Going down the data below, set down exactly the line with "Caption: as well, such" and each line after it through the line with "Paper: PMC8456003"; no other lines.

Data excerpts:
—————
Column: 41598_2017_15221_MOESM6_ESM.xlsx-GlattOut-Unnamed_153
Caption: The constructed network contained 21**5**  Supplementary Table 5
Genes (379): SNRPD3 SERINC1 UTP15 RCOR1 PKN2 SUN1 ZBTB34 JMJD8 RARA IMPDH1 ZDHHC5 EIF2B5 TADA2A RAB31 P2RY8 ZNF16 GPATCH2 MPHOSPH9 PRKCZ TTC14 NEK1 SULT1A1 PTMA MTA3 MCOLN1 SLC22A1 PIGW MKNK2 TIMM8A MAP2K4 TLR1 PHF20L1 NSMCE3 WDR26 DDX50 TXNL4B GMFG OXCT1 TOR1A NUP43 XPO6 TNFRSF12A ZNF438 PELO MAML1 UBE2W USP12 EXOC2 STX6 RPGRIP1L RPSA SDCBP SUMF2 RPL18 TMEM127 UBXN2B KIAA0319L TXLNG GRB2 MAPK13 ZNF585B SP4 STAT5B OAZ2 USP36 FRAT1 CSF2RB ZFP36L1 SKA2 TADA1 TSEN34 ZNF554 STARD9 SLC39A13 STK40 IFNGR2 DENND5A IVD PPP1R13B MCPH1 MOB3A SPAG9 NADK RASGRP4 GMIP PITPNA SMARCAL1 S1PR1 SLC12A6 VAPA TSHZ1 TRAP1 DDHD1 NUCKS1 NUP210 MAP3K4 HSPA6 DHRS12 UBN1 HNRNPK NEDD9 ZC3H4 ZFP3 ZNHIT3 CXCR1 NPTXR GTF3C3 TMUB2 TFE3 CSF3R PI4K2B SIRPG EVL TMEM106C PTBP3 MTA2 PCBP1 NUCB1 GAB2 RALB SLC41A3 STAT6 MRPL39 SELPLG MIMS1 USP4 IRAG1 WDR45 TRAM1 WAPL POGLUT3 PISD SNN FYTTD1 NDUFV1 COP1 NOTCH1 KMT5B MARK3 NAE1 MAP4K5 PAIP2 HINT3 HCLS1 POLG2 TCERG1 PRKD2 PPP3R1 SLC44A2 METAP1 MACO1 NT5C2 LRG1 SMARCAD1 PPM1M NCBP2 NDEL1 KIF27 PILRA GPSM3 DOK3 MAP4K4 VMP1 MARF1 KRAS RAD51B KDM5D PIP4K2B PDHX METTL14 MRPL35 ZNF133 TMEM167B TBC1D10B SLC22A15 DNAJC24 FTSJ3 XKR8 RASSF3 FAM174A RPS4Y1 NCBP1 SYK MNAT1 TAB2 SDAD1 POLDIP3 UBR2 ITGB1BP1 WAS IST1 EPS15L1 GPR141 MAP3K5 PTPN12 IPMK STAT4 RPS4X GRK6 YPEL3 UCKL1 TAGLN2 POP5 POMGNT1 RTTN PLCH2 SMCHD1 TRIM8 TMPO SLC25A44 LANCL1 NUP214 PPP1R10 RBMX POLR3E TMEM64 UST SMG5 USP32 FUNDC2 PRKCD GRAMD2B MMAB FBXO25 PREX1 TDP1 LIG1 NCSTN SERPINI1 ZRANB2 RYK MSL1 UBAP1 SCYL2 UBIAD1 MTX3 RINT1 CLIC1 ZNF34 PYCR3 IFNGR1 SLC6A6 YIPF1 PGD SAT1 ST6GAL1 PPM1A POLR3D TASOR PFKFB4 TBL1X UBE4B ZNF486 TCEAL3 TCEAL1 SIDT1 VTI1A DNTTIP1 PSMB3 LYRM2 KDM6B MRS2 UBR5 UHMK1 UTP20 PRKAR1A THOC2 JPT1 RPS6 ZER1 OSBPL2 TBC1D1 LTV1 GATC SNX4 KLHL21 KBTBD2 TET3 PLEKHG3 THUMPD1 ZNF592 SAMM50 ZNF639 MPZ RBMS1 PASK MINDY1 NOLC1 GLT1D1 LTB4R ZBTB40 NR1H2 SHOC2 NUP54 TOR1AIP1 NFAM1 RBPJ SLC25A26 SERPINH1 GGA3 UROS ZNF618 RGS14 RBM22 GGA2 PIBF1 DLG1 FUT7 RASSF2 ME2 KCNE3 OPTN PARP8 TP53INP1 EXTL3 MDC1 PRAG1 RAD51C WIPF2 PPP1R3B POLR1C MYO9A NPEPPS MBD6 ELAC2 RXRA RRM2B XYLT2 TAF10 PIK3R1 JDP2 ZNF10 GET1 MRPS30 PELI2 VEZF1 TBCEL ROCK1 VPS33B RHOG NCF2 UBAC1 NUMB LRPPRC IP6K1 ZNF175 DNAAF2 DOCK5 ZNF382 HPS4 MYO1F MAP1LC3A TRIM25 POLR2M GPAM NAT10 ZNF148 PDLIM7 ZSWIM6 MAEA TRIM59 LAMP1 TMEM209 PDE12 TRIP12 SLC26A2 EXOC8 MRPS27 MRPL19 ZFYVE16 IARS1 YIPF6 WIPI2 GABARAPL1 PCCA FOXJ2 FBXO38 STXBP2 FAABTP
—————
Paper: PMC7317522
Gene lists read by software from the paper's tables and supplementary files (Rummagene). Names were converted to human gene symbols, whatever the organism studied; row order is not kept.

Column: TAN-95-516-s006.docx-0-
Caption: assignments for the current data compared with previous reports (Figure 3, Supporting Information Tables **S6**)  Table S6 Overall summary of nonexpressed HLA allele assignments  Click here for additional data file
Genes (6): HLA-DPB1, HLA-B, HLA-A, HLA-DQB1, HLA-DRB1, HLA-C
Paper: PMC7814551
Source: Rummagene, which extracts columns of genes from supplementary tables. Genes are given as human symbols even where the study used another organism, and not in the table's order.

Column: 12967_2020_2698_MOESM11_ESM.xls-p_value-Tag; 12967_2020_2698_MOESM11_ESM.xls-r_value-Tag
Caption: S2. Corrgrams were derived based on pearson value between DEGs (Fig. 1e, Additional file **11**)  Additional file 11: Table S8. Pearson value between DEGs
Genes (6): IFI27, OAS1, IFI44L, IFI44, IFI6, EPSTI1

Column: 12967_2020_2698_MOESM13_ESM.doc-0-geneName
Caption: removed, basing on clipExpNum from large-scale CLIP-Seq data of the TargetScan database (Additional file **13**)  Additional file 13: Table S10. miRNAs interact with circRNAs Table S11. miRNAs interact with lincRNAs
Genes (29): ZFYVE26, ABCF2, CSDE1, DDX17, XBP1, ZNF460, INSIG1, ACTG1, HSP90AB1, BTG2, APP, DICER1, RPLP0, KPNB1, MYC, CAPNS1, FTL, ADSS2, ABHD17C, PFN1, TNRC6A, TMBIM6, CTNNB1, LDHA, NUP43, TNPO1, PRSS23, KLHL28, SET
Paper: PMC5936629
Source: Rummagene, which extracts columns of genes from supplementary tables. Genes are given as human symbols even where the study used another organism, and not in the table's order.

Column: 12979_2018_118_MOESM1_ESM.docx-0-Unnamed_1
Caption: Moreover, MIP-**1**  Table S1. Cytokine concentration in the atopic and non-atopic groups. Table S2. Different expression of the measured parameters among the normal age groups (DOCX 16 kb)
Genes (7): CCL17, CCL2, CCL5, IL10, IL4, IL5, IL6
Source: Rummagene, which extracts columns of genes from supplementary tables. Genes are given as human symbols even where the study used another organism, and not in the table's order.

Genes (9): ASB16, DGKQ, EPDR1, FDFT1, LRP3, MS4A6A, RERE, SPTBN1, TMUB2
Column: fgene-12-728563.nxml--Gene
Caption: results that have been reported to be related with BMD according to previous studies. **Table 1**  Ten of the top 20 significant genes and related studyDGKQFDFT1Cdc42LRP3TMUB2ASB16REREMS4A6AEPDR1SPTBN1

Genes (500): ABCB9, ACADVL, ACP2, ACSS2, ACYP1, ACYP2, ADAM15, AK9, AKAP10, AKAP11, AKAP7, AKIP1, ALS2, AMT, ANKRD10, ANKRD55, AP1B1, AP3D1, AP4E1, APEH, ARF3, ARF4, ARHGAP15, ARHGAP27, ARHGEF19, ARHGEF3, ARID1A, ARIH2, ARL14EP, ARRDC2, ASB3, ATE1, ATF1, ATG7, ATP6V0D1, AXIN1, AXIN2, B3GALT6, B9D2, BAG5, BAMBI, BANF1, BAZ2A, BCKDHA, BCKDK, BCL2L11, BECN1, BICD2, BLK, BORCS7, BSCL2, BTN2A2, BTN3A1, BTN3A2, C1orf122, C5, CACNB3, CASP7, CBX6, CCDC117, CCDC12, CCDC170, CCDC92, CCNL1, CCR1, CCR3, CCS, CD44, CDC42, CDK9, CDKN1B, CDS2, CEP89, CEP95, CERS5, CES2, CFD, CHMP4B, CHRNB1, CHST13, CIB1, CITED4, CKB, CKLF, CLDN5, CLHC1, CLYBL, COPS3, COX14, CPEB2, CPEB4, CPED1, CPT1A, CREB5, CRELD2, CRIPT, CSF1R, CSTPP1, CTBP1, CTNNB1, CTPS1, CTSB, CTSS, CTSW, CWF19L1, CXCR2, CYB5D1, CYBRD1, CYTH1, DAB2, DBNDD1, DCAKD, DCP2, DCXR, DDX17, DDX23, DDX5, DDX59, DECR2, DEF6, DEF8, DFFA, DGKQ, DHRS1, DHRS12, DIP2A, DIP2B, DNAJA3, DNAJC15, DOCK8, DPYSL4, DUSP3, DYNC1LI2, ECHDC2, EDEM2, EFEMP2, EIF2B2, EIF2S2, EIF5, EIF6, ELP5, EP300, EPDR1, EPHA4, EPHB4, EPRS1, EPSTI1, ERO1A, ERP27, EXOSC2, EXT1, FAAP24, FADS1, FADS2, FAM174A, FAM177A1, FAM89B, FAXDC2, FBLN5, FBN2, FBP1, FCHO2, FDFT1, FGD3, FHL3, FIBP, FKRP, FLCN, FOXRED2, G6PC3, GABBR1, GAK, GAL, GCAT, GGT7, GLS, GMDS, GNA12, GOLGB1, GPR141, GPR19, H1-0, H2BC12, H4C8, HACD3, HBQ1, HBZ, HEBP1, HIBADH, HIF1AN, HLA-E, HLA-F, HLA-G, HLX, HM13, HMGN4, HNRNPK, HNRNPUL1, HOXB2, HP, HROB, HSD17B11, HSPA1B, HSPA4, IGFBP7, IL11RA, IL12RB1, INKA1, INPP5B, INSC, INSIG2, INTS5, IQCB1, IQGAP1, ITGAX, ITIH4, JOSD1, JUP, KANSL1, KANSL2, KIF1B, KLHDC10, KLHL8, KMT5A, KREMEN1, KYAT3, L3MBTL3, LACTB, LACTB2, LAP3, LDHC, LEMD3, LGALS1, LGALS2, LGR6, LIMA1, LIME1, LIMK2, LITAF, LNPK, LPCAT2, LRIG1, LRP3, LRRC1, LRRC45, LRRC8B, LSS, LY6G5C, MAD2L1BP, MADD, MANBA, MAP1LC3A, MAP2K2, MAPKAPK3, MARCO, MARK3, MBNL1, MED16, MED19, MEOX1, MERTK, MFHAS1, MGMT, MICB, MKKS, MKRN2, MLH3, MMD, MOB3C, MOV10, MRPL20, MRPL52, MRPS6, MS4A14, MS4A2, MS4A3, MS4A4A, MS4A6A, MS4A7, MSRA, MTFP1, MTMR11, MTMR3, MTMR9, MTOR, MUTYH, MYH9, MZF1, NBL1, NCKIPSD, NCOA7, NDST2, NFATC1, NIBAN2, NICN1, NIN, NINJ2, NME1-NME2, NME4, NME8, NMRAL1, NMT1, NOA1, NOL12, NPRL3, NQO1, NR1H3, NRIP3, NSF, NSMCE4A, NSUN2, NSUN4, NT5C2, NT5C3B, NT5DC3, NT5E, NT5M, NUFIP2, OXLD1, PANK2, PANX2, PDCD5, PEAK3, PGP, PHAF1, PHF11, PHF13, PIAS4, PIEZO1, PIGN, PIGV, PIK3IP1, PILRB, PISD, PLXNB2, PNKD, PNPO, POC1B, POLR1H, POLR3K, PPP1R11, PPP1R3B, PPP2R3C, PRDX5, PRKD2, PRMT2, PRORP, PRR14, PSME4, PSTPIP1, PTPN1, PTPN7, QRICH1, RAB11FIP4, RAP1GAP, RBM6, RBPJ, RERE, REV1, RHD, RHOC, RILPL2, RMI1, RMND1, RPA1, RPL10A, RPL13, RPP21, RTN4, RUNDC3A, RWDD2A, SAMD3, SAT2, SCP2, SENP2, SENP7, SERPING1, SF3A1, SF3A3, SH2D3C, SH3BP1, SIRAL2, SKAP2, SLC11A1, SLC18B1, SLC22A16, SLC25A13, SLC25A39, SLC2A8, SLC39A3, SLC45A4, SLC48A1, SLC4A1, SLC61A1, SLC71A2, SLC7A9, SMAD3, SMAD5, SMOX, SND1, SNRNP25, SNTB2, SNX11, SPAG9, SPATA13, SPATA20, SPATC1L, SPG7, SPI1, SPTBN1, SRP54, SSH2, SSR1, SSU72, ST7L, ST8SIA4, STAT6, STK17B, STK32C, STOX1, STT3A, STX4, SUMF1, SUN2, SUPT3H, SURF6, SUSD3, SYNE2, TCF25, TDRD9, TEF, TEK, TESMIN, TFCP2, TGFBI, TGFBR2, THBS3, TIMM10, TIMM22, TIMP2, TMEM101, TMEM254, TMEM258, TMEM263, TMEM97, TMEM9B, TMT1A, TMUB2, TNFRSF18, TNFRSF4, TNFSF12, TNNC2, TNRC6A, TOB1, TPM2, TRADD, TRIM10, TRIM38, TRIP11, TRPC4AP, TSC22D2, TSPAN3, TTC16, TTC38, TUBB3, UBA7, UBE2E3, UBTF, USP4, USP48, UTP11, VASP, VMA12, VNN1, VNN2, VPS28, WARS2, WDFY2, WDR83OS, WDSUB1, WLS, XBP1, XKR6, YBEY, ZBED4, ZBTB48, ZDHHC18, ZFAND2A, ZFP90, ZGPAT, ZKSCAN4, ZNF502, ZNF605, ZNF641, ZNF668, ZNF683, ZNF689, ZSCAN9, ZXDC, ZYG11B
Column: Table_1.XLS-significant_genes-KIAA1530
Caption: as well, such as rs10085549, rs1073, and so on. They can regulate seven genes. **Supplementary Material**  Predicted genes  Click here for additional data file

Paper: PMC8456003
—————
Written response:
Caption: as well, such as rs10085549, rs1073, and so on. They can regulate seven genes. **Supplementary Material**  Predicted genes  Click here for additional data file

Paper: PMC8456003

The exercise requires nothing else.